▽

One subsystem of AGORA2 Melainabacterium MEL A1, a genome-scale metabolic model of Melainabacterium MEL A1, version 2.01: 19 reactions and 7 genes.
Reactions are grouped by the subsystem they have in other AGORA2 strains.

1. 4-amino-4-deoxychorismate synthase, EC 2.6.1.85
   chorismate + L-glutamine => 4-amino-4-deoxychorismate + L-glutamate  (cytoplasm)
   Genes: 6666666.50238.peg.963 or 6666666.50238.peg.964 or 6666666.50238.peg.964

2. 4-aminobenzoate synthase, EC 4.1.3.38
   4-amino-4-deoxychorismate => 4-Aminobenzoate + proton + Pyruvate  (cytoplasm)
   Genes: 6666666.50238.peg.963

3. dihydropteroate synthase, EC 2.5.1.15
   2-Amino-4-hydroxy-6-hydroxymethyl-7,8-dihydropteridine + 4-Aminobenzoate => Dihydropteroate + Water  (cytoplasm)
   Genes: 6666666.50238.peg.1552

4. dihydrofolate synthase, EC 6.3.2.12
   ATP + Dihydropteroate + L-glutamate => ADP + 7,8-Dihydrofolate + proton + hydrogenphosphate  (cytoplasm)

5. Dihydrofolate Reductase, EC 1.5.1.3
   7,8-Dihydrofolate + proton + Nicotinamide adenine dinucleotide phosphate - reduced <=> Nicotinamide adenine dinucleotide phosphate + 5,6,7,8-Tetrahydrofolate  (cytoplasm)

6. Formate-Tetrahydrofolate Ligase, EC 6.3.2.17
   ATP + Formate + 5,6,7,8-Tetrahydrofolate => 10-Formyltetrahydrofolate + ADP + hydrogenphosphate  (cytoplasm)

7. formyltetrahydrofolate deformylase, EC 3.5.1.10
   10-Formyltetrahydrofolate + Water => Formate + proton + 5,6,7,8-Tetrahydrofolate  (cytoplasm)

8. Methenyltetrahydrofolate Cyclohydrolase, EC 3.5.4.9
   Water + 5,10-Methenyltetrahydrofolate <=> 10-Formyltetrahydrofolate + proton  (cytoplasm)
   Genes: 6666666.50238.peg.886 and 6666666.50238.peg.886

9. dihydropteroate synthase, EC 2.5.1.15
   2-Amino-4-hydroxy-6-hydroxymethyl-7,8-dihydropteridine diphosphate + 4-Aminobenzoate => Dihydropteroate + Diphosphate  (cytoplasm)
   Genes: 6666666.50238.peg.1552

10. alkaline phosphatase (Dihydroneopterin), EC 3.1.3.1
   7,8-dihydroneopterin 3-triphosphate(4-) + 3 Water => Dihydroneopterin + 2 proton + 3 hydrogenphosphate  (cytoplasm)

11. dihydroneopterin aldolase, EC 4.1.2.25
   Dihydroneopterin => 2-Amino-4-hydroxy-6-hydroxymethyl-7,8-dihydropteridine + glycolaldehyde  (cytoplasm)

12. 2-amino-4-hydroxy-6-hydroxymethyldihydropteridine diphosphokinase, EC 2.7.6.3
   2-Amino-4-hydroxy-6-hydroxymethyl-7,8-dihydropteridine + ATP => 2-Amino-4-hydroxy-6-hydroxymethyl-7,8-dihydropteridine diphosphate + AMP + proton  (cytoplasm)
   Genes: 6666666.50238.peg.554

13. 5-Formethyltetrahydrofolate Cyclo-Ligase, EC 6.3.3.2
   5-formyltetrahydrofolate(2-) + ATP => ADP + 5,10-Methenyltetrahydrofolate + hydrogenphosphate  (cytoplasm)
   Genes: 6666666.50238.peg.1615

14. Methylenetetrahydrofolate Dehydrogenase (NADP), EC 1.5.1.5
   5,10-Methylenetetrahydrofolate + Nicotinamide adenine dinucleotide phosphate <=> 5,10-Methenyltetrahydrofolate + Nicotinamide adenine dinucleotide phosphate - reduced  (cytoplasm)
   Genes: 6666666.50238.peg.886 and 6666666.50238.peg.886

15. GTP 7, 8-8, 9-Dihydrolase, EC 3.5.4.16
   GTP + Water => Formamidopyrimidine nucleoside triphosphate  (cytoplasm)
   Genes: 6666666.50238.peg.1802

16. Formamidopyrimidine Nucleoside Triphosphate 7, 8-8, 9-Dihydrolase, EC 3.5.4.16
   Formamidopyrimidine nucleoside triphosphate + Water => 2,5-Diaminopyrimidine nucleoside triphosphate + Formate + proton  (cytoplasm)
   Genes: 6666666.50238.peg.1802

17. GTP 7, 8-8, 9-Dihydrolase, EC 3.5.4.16
   2,5-Diaminopyrimidine nucleoside triphosphate => 2,5-Diamino-6-(5-triphosphoryl-3,4-trihydroxy-2-oxopentyl)- amino-4-oxopyrimidine  (cytoplasm)
   Genes: 6666666.50238.peg.1802

18. 2-Amino-4-Hydroxy-6- (Erythro-1, 2, 3-Trihydroxypropyl) Dihydropteridine Triphosphate 7, 8-8, 9-Dihydrolase, EC 3.5.4.16
   7,8-dihydroneopterin 3-triphosphate(4-) + Water => 2,5-Diamino-6-(5-triphosphoryl-3,4-trihydroxy-2-oxopentyl)- amino-4-oxopyrimidine  (cytoplasm)
   Genes: 6666666.50238.peg.1802

19. 5-Methyltetrahydrofolate:NAD+ Oxidoreductase / Ec:1.5.1.20
   5-Methyltetrahydrofolate + Nicotinamide adenine dinucleotide <=> 2 proton + 5,10-Methylenetetrahydrofolate + Nicotinamide adenine dinucleotide - reduced  (cytoplasm)

Subsystem: Folate metabolism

△

(EXERCISE INSTRUCTIONS): Extract exactly the leading lines of the data, stopping at and including the line with "9. dihydropteroate synthase, EC 2.5.1.15".

(OUTPUT FOR THIS TASK):
One subsystem of AGORA2 Melainabacterium MEL A1, a genome-scale metabolic model of Melainabacterium MEL A1, version 2.01: 19 reactions and 7 genes.
Reactions are grouped by the subsystem they have in other AGORA2 strains.

1. 4-amino-4-deoxychorismate synthase, EC 2.6.1.85
   chorismate + L-glutamine => 4-amino-4-deoxychorismate + L-glutamate  (cytoplasm)
   Genes: 6666666.50238.peg.963 or 6666666.50238.peg.964 or 6666666.50238.peg.964

2. 4-aminobenzoate synthase, EC 4.1.3.38
   4-amino-4-deoxychorismate => 4-Aminobenzoate + proton + Pyruvate  (cytoplasm)
   Genes: 6666666.50238.peg.963

3. dihydropteroate synthase, EC 2.5.1.15
   2-Amino-4-hydroxy-6-hydroxymethyl-7,8-dihydropteridine + 4-Aminobenzoate => Dihydropteroate + Water  (cytoplasm)
   Genes: 6666666.50238.peg.1552

4. dihydrofolate synthase, EC 6.3.2.12
   ATP + Dihydropteroate + L-glutamate => ADP + 7,8-Dihydrofolate + proton + hydrogenphosphate  (cytoplasm)

5. Dihydrofolate Reductase, EC 1.5.1.3
   7,8-Dihydrofolate + proton + Nicotinamide adenine dinucleotide phosphate - reduced <=> Nicotinamide adenine dinucleotide phosphate + 5,6,7,8-Tetrahydrofolate  (cytoplasm)

6. Formate-Tetrahydrofolate Ligase, EC 6.3.2.17
   ATP + Formate + 5,6,7,8-Tetrahydrofolate => 10-Formyltetrahydrofolate + ADP + hydrogenphosphate  (cytoplasm)

7. formyltetrahydrofolate deformylase, EC 3.5.1.10
   10-Formyltetrahydrofolate + Water => Formate + proton + 5,6,7,8-Tetrahydrofolate  (cytoplasm)

8. Methenyltetrahydrofolate Cyclohydrolase, EC 3.5.4.9
   Water + 5,10-Methenyltetrahydrofolate <=> 10-Formyltetrahydrofolate + proton  (cytoplasm)
   Genes: 6666666.50238.peg.886 and 6666666.50238.peg.886

9. dihydropteroate synthase, EC 2.5.1.15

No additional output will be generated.